> **Exercise**: Scan the material below, then work out how many of its lines contain the word "Hydrogen"; reply with that number only.
==== Information given ====
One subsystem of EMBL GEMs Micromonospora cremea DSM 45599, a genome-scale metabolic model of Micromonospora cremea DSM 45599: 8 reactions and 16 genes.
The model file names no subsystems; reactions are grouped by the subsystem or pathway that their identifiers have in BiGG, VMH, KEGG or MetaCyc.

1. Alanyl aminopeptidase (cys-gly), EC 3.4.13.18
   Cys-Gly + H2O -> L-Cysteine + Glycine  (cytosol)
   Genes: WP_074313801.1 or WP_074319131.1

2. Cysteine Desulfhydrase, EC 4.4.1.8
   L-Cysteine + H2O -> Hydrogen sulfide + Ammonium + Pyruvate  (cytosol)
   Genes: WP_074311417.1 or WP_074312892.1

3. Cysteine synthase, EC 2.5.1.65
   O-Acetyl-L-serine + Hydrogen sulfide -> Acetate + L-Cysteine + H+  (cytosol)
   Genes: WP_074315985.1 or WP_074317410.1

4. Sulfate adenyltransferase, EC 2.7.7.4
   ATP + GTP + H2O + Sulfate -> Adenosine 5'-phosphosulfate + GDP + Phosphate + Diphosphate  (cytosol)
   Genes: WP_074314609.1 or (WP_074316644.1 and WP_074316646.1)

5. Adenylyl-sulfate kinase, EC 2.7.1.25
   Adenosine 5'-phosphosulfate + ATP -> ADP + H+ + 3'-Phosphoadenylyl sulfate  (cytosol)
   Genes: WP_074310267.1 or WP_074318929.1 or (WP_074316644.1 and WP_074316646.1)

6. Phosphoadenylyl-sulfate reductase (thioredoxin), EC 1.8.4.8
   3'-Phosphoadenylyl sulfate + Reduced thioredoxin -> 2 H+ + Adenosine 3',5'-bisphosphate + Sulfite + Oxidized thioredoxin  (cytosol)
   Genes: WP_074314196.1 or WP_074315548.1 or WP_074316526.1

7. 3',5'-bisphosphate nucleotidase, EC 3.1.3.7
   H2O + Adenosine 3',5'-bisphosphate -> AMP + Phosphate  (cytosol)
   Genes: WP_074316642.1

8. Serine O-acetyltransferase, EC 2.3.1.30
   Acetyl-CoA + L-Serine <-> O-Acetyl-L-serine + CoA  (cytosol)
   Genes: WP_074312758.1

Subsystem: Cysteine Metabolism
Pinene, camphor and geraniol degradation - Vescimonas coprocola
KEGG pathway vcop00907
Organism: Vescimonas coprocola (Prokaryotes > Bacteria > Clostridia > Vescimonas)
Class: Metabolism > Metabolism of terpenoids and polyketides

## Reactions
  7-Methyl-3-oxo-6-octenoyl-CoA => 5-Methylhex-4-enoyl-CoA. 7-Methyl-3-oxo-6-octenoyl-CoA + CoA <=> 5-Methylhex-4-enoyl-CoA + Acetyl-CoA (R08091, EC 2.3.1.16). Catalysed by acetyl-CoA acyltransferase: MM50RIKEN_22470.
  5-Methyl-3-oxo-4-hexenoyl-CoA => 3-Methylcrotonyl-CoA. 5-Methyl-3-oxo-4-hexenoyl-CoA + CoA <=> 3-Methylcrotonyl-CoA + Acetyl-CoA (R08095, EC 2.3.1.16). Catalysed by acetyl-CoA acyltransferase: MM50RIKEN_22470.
====
> **Response to this task**: 2